7 mars 2026 2 min de lecture Paul Forcadel
Suite Numérique : les éditeurs français crient au loup

La Suite Numérique de l'État devait incarner la souveraineté numérique française. Mais en intégrant un agent IA propulsé par Mistral, la DINUM a déclenché une fronde inédite des éditeurs de logiciels français.

L'État devenu concurrent

Le CNLL (Conseil National du Logiciel Libre, 200 membres) qualifie la situation de « concurrence irresponsable ». Michel Paulin, ex-PDG d'OVHcloud, va plus loin en parlant de « prédation anticoncurrentielle vouée à l'échec ».

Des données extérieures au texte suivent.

Path2Models BMID000000142003: Biosynthesis of unsaturated fatty acids
Organism: Ehrlichia canis (strain Jake)
5 reactions and 5 genes.
The model assigns no subsystems; reactions are grouped by the KEGG pathway of their KEGG reaction. Arrows are two-way because the pipeline did not curate directions.

- H(+) + NADH(2-) + (2E)-Octadecenoyl-[acp] <-> Octadecanoyl-[acyl-carrier protein] + NAD(+) in the intracellular. R07765 (EC 1.3.1.93), encoded by Ecaj_0269 or Ecaj_0152. KEGG R07765.
- H2O + (2E)-Octadecenoyl-[acp] <-> 3-Hydroxyoctadecanoyl-[acp] in the intracellular. R07764 (EC 4.2.1.134), encoded by Ecaj_0865. KEGG R07764.
- H(+) + 3-Oxostearoyl-[acp] + NADPH <-> 3-Hydroxyoctadecanoyl-[acp] + NADP(+) in the intracellular. R07763 (EC 1.1.1.100), encoded by Ecaj_0374. KEGG R07763.
- H(+) + 3-oxooctadecanoyl-CoA(4-) + NADPH <-> 3-hydroxyoctadecanoyl-CoA(4-) + NADP(+) in the intracellular. R07759 (EC 1.1.1.-, 1.1.1.211, 1.1.1.330), encoded by Ecaj_0374. KEGG R07759.
- CO(2) + 3-Oxostearoyl-[acp] + holo-[acyl-carrier protein] <-> carboxyacetyl-[acyl-carrier protein] + palmitoyl-[acyl-carrier protein] in the intracellular. R07762 (EC 2.3.1.179, 2.3.1.199, 2.3.1.41), encoded by Ecaj_0218. KEGG R07762.

Genes: Ecaj_0269, Ecaj_0152, Ecaj_0865, Ecaj_0218, Ecaj_0374
- H+ + H2O + phosphatidylcholine (1-18:1, 2-16:1) => choline + phosphatidate (1-18:1, 2-16:1) in the cytoplasm. PC phospholipase D (1-18:1, 2-16:1), cell envelope, encoded by SPO14 [YKR031C]. model.S(600,1781) curated (PR #222)
- H+ + H2O + phosphatidylcholine (1-16:0, 2-18:1) => choline + phosphatidate (1-16:0, 2-18:1) in the cytoplasm. PC phospholipase D (1-16:0, 2-18:1), cell envelope, encoded by SPO14 [YKR031C]. model.S(600,1782) curated (PR #222)
- H+ + H2O + phosphatidylcholine (1-16:1, 2-18:1) => choline + phosphatidate (1-16:1, 2-18:1) in the cytoplasm. PC phospholipase D (1-16:1, 2-18:1), cell envelope, encoded by SPO14 [YKR031C]. model.S(600,1783) curated (PR #222)
- H+ + H2O + phosphatidylcholine (1-18:0, 2-18:1) => choline + phosphatidate (1-18:0, 2-18:1) in the cytoplasm. PC phospholipase D (1-18:0, 2-18:1), cell envelope, encoded by SPO14 [YKR031C]. model.S(600,1784) curated (PR #222)
- H+ + H2O + phosphatidylcholine (1-18:1, 2-18:1) => choline + phosphatidate (1-18:1, 2-18:1) in the cytoplasm. PC phospholipase D (1-18:1, 2-18:1), cell envelope, encoded by SPO14 [YKR031C]. model.S(600,1785) curated (PR #222)
- CDP-diacylglycerol (1-16:1, 2-18:1) + glycerol 3-phosphate => CMP + 3-(3-sn-phosphatidyl)-sn-glycerol 1-phosphate (1-16:1, 2-18:1) in the cytoplasm. phosphatidylglycerolphosphate synthase (1-16:1, 2-18:1), mitochondrial membrane, encoded by PGS1 [YCL004W]. model.S(1588,1233) curated (PR #222)
- 3-(3-sn-phosphatidyl)-sn-glycerol 1-phosphate (1-16:1, 2-18:1) + H2O => 2 H+ + phosphate + phosphatidylglycerol (1-16:1, 2-18:1) in the cytoplasm. PGP phosphatase (1-16:1, 2-18:1), mitochondrial membrane, encoded by GEP4 [YHR100C]. model.S(1588,1239) curated (PR #222)
- CDP-diacylglycerol (1-16:0, 2-16:1) + phosphatidylglycerol (1-16:1, 2-18:1) => 2 H+ + CMP + cardiolipin (1-16:0, 2-16:1, 3-16:1, 4-18:1) in the cytoplasm. CL synthase (1-16:0, 2-16:1, 3-16:1, 4-18:1), mitochondrial membrane, encoded by CRD1 [YDL142C]. model.S(1588,1245) curated (PR #222)
- H2O + cardiolipin (1-16:0, 2-16:1, 3-16:1, 4-18:1) => H+ + palmitate + monolysocardiolipin (2-16:1, 3-16:1, 4-18:1) in the cytoplasm. CL (1-16:0, 2-16:1, 3-16:1, 4-18:1) phospholipase (1-position), mitochondrial membrane, encoded by CLD1 [YGR110W].
- CDP-diacylglycerol (1-16:1, 2-16:1) + phosphatidylglycerol (1-16:1, 2-18:1) => 2 H+ + CMP + cardiolipin (1-16:1, 2-16:1, 3-16:1, 4-18:1) in the cytoplasm. CL synthase (1-16:1, 2-16:1, 3-16:1, 4-18:1), mitochondrial membrane, encoded by CRD1 [YDL142C]. model.S(1588,1251) curated (PR #222)
- CDP-diacylglycerol (1-18:1, 2-16:1) + phosphatidylglycerol (1-16:1, 2-18:1) => 2 H+ + CMP + cardiolipin (1-18:1, 2-16:1, 3-16:1, 4-18:1) in the cytoplasm. CL synthase (1-18:1, 2-16:1, 3-16:1, 4-18:1), mitochondrial membrane, encoded by CRD1 [YDL142C]. model.S(1588,1263) curated (PR #222)
- CDP-diacylglycerol (1-16:0, 2-18:1) + phosphatidylglycerol (1-16:1, 2-18:1) => 2 H+ + CMP + cardiolipin (1-16:0, 2-18:1, 3-16:1, 4-18:1) in the cytoplasm. CL synthase (1-16:0, 2-18:1, 3-16:1, 4-18:1), mitochondrial membrane, encoded by CRD1 [YDL142C]. model.S(1588,1269) curated (PR #222)
- CDP-diacylglycerol (1-16:1, 2-18:1) + phosphatidylglycerol (1-16:1, 2-18:1) => 2 H+ + CMP + cardiolipin (1-16:1, 2-18:1, 3-16:1, 4-18:1) in the cytoplasm. CL synthase (1-16:1, 2-18:1, 3-16:1, 4-18:1), mitochondrial membrane, encoded by CRD1 [YDL142C]. model.S(1588,1275) curated (PR #222)
- H2O + phosphatidylglycerol (1-16:1, 2-18:1) => 2 H+ + glycerol 3-phosphate + diglyceride (1-16:1, 2-18:1) in the cytoplasm. PG phospholipase C (1-16:1, 2-18:1), mitochondrial membrane, encoded by PGC1 [YPL206C]. model.S(1588,1777) curated (PR #222)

Le grief principal : au moins dix solutions collaboratives françaises — Murena, XWiki, OfficeJS, BlueMind, Interstis, Jamespot, Wimi, Abilian — ont été financées par des fonds publics (France 2030, crédit d'impôt recherche). La DINUM les concurrence désormais directement avec des outils gratuits.

La Suite en chiffres

Lancée à VivaTech en mai 2024, née du « sac à dos numérique » du Covid, la Suite compte aujourd'hui :

Outil Utilisateurs actifs/mois
Tchap (messagerie) 375 000
Visio (visioconférence + transcription IA) 60 000
Docs (gestion documentaire) 35 000
Grist (tableur collaboratif) 15 000
Fichiers Bêta

Le budget : 9,3 millions d'euros pour le déploiement initial, 5 millions par an de maintenance — dont 60 % absorbés par Tchap seul. Moins de 20 équivalents temps plein gèrent l'ensemble.

Mistral dans la boucle

L'ajout d'un agent IA conversationnel basé sur Mistral AI — hébergé en France, sans exploitation des données utilisateurs — a cristallisé les tensions. Le test auprès de 10 000 agents publics est en cours, avec un déploiement prévu courant 2026.

Pour les éditeurs, c'est la goutte d'eau : l'État ne se contente plus de fournir des outils de base, il intègre l'IA — un marché sur lequel des startups françaises investissent lourdement.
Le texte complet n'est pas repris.